И пока они там на кухне метелят друг друга половниками, а кассирша бегает вокруг них с отточенным здоровенным ножом, ты рассматриваешь эту очередь, эти идиотские голубые колонны, этих паралитиков по углам, спящего великомученика на подоконнике, солдат-монголоидов в парадной форме, давящихся сухими булочками, гомика в белых штанах, кружащего вокруг них, коммуну наркоманов-анархистов с двухлетним ребенком под столом, небольшой цыганский табор, лохматого писателя и культуролога Ваню Каина, который забрел сюда реализовывать сборничек стихов «Расплела косу береза», сосредоточенных на объедках нищих и нищенок, главу Либерально-демократической партии Владимира Жириновского, допивающего компот из сухофруктов, нескольких азербайджанцев, двух-трех белорусов, группку армян, кучку грузин, немного казахов, пару киргизов, чуть-чуть молдаван, множество россиян, гроздь таджиков, плеяду туркменов, толику узбеков и, само собой, до черта украинцев. Потому что мы теперь в алфавитном порядке идем последними в Союзе. А по своему народнохозяйственному значению — вторыми после России. Кстати, наша соловьиная мова занимает второе в мире место по благозвучию. Это якобы признали специальные эксперты по языковой благозвучности на конкурсе в Женеве. Русский язык оказался на почетном тридцать четвертом, которое разделил с монгольским и суахили.

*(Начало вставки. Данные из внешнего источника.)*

3029. Transport of LysGluGlu, Extracellular
   H+ [extracellular] + Lysyl-Glutamyl-Glutamate [extracellular] → H+ [cytosol] + Lysyl-Glutamyl-Glutamate [cytosol]
   Genes: SLC15A1 or SLC15A2 Closed in the default model.

3030. Transport of LysLysLys, Extracellular
   H+ [extracellular] + Lysyl-Lysyl-Lysine [extracellular] → H+ [cytosol] + Lysyl-Lysyl-Lysine [cytosol]
   Genes: SLC15A1 or SLC15A2 Closed in the default model.

3031. Transport of LysPheIle, Extracellular
   H+ [extracellular] + Lysyl-Phenylalanyl-Isoleucine [extracellular] → H+ [cytosol] + Lysyl-Phenylalanyl-Isoleucine [cytosol]
   Genes: SLC15A1 or SLC15A2 Closed in the default model.

3032. Transport of LysTrpArg, Extracellular
   H+ [extracellular] + Lysyl-Tryptophanyl-Arginine [extracellular] → H+ [cytosol] + Lysyl-Tryptophanyl-Arginine [cytosol]
   Genes: SLC15A1 or SLC15A2 Closed in the default model.

3033. Transport of LystyrIle, Extracellular
   H+ [extracellular] + Lysyl-Tyrosyl-Isoleucine [extracellular] → H+ [cytosol] + Lysyl-Tyrosyl-Isoleucine [cytosol]
   Genes: SLC15A1 or SLC15A2 Closed in the default model.

3034. Transport of LysValPhe, Extracellular
   H+ [extracellular] + Lysyl-Valyl-Phenylalanine [extracellular] → H+ [cytosol] + Lysyl-Valyl-Phenylalanine [cytosol]
   Genes: SLC15A1 or SLC15A2 Closed in the default model.

3035. Transport of LysValTrp, Extracellular
   H+ [extracellular] + Lysyl-Valyl-Tryptophan [extracellular] → H+ [cytosol] + Lysyl-Valyl-Tryptophan [cytosol]
   Genes: SLC15A1 or SLC15A2 Closed in the default model.

3036. Transport of MetArgLeu, Extracellular
   H+ [extracellular] + Methionyl-Arginyl-Leucine [extracellular] → H+ [cytosol] + Methionyl-Arginyl-Leucine [cytosol]
   Genes: SLC15A1 or SLC15A2 Closed in the default model.

3037. Transport of MetAsntyr, Extracellular
   H+ [extracellular] + Methionyl-Asparaginyl-Tyrosine [extracellular] → H+ [cytosol] + Methionyl-Asparaginyl-Tyrosine [cytosol]
   Genes: SLC15A1 or SLC15A2 Closed in the default model.

3038. Transport of MetGlntyr, Extracellular
   H+ [extracellular] + Methionyl-Glutaminyl-Tyrosine [extracellular] → H+ [cytosol] + Methionyl-Glutaminyl-Tyrosine [cytosol]
   Genes: SLC15A1 or SLC15A2 Closed in the default model.

3039. Transport of MetGlyArg, Extracellular
   H+ [extracellular] + Methionyl-Glycyl-Arginine [extracellular] → H+ [cytosol] + Methionyl-Glycyl-Arginine [cytosol]
   Genes: SLC15A1 or SLC15A2 Closed in the default model.

3040. Transport of MetHisLys, Extracellular
   H+ [extracellular] + Methionyl-Histidyl-Lysine [extracellular] → H+ [cytosol] + Methionyl-Histidyl-Lysine [cytosol]
   Genes: SLC15A1 or SLC15A2 Closed in the default model.

3041. Transport of MetMetIle, Extracellular
   H+ [extracellular] + Methionyl-Methionyl-Isoleucine [extracellular] → H+ [cytosol] + Methionyl-Methionyl-Isoleucine [cytosol]
   Genes: SLC15A1 or SLC15A2 Closed in the default model.

3042. Transport of MetPheArg, Extracellular
   H+ [extracellular] + Methionyl-Phenylalanyl-Arginine [extracellular] → H+ [cytosol] + Methionyl-Phenylalanyl-Arginine [cytosol]
   Genes: SLC15A1 or SLC15A2 Closed in the default model.

3043. Transport of MetTrpPhe, Extracellular
   H+ [extracellular] + Methionyl-Tryptophanyl-Phenylalanine [extracellular] → H+ [cytosol] + Methionyl-Tryptophanyl-Phenylalanine [cytosol]
   Genes: SLC15A1 or SLC15A2 Closed in the default model.

3044. Transport of PheAsnMet, Extracellular
   H+ [extracellular] + Phenylalanyl-Asparaginyl-Methionine [extracellular] → H+ [cytosol] + Phenylalanyl-Asparaginyl-Methionine [cytosol]
   Genes: SLC15A1 or SLC15A2 Closed in the default model.

3045. Transport of PheAsp, Extracellular
   H+ [extracellular] + Phenylalanyl-Aspartate [extracellular] → H+ [cytosol] + Phenylalanyl-Aspartate [cytosol]
   Genes: SLC15A1 or SLC15A2 Closed in the default model.

3046. Transport of PheGlnPhe, Extracellular
   H+ [extracellular] + Phenylalanyl-Glutaminyl-Phenylalanine [extracellular] → H+ [cytosol] + Phenylalanyl-Glutaminyl-Phenylalanine [cytosol]
   Genes: SLC15A1 or SLC15A2 Closed in the default model.

3047. Transport of PheLeu, Extracellular
   H+ [extracellular] + Phenylalanyl-Leucine [extracellular] → H+ [cytosol] + Phenylalanyl-Leucine [cytosol]
   Genes: SLC15A1 or SLC15A2 Closed in the default model.

3048. Transport of PheLeuAsp, Extracellular
   H+ [extracellular] + Phenylalanyl-Leucyl-Aspartate [extracellular] → H+ [cytosol] + Phenylalanyl-Leucyl-Aspartate [cytosol]
   Genes: SLC15A1 or SLC15A2 Closed in the default model.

Очередь движется медленно, но движется, потому что конфликт на кухне временно погашен. Горячая точка пока что ликвидирована. Мирные переговоры продолжатся завтра. Наступает время выбора еды. Салат из анемичного огурца, скользкий кусок холодной курицы, хлеб.
— Ни в коем случае не берите какао, — хватает тебя за рукав кучерявый. — Лучше потом выпить стакан газводы из автомата по десять копеек. И бульон, бульон, не забывайте про бульон…
— И бульон, — покорно говоришь раздатчице.
Она со скрежетом зачерпывает половником со дна огромного котла. Подает тебе неполных полтарелки.
— С яйцом, — подсказывает суетливый.
— Бульон кончился, больше нет, — злорадно произносит раздатчица.
— Как это кончился? — моргает кучерявый.
— Пиздец ему приснился, — поясняет сообразительная молодуха в чулках.
И пока ты рассчитываешься у кассы, долго вытаскивая из всех возможных карманов мелочь, суетливый любитель бульонов начинает плакать.
— Вы же сказали, что бульон с яйцом есть, — хлюпая, обращается он к кассирше.
— Тогда был, — невозмутимо говорит кассирша. — Ты чего без очереди спрашивал? Надо было не спрашивать, а, как все люди, стоять в очереди… Мудак!
Эта милая московская привычка к незнакомым обращаться на «ты»! Это проявление вселенскости, всечеловечности, всебратскости русского национального духа!
Но кучерявый начинает плакать громче, и ты, не выдержав, отдаешь ему свои полтарелки:
— На тебе твой бульон. Только успокойся и не реви…
И как можно скорей уходишь с пластиковым подносом в руках. А суетливый и не думает благодарить или отказываться. Цапнул тарелку, вроде так и надо, и сразу перестал завывать.
Высмотрев свободное место около какого-то маниакального депрессанта, меланхолически цедящего из стакана какао, ты устраиваешься рядом.
— Приятного аппетита, — говоришь ты.
Но он ничего на это не отвечает, лишь через какую-то минуту молвит куда-то в сторону — вроде тебе и не тебе:
— Вот вы пожелали мне приятного аппетита. Но сделали это неискренне; во-первых, потому, что вам нет до меня никакого дела; во-вторых, потому, что прекрасно знаете, насколько неуместно такое пожелание в таком месте и при такой еде. Все меньше воспитанных людей вокруг. Традиционные русские пожелания утрачивают свой смысл. Видите, то, что я пью, называется «какао». Но разве это настоящее какао? Это вискоза, стекло, свинец, песок — все что угодно, но не какао!..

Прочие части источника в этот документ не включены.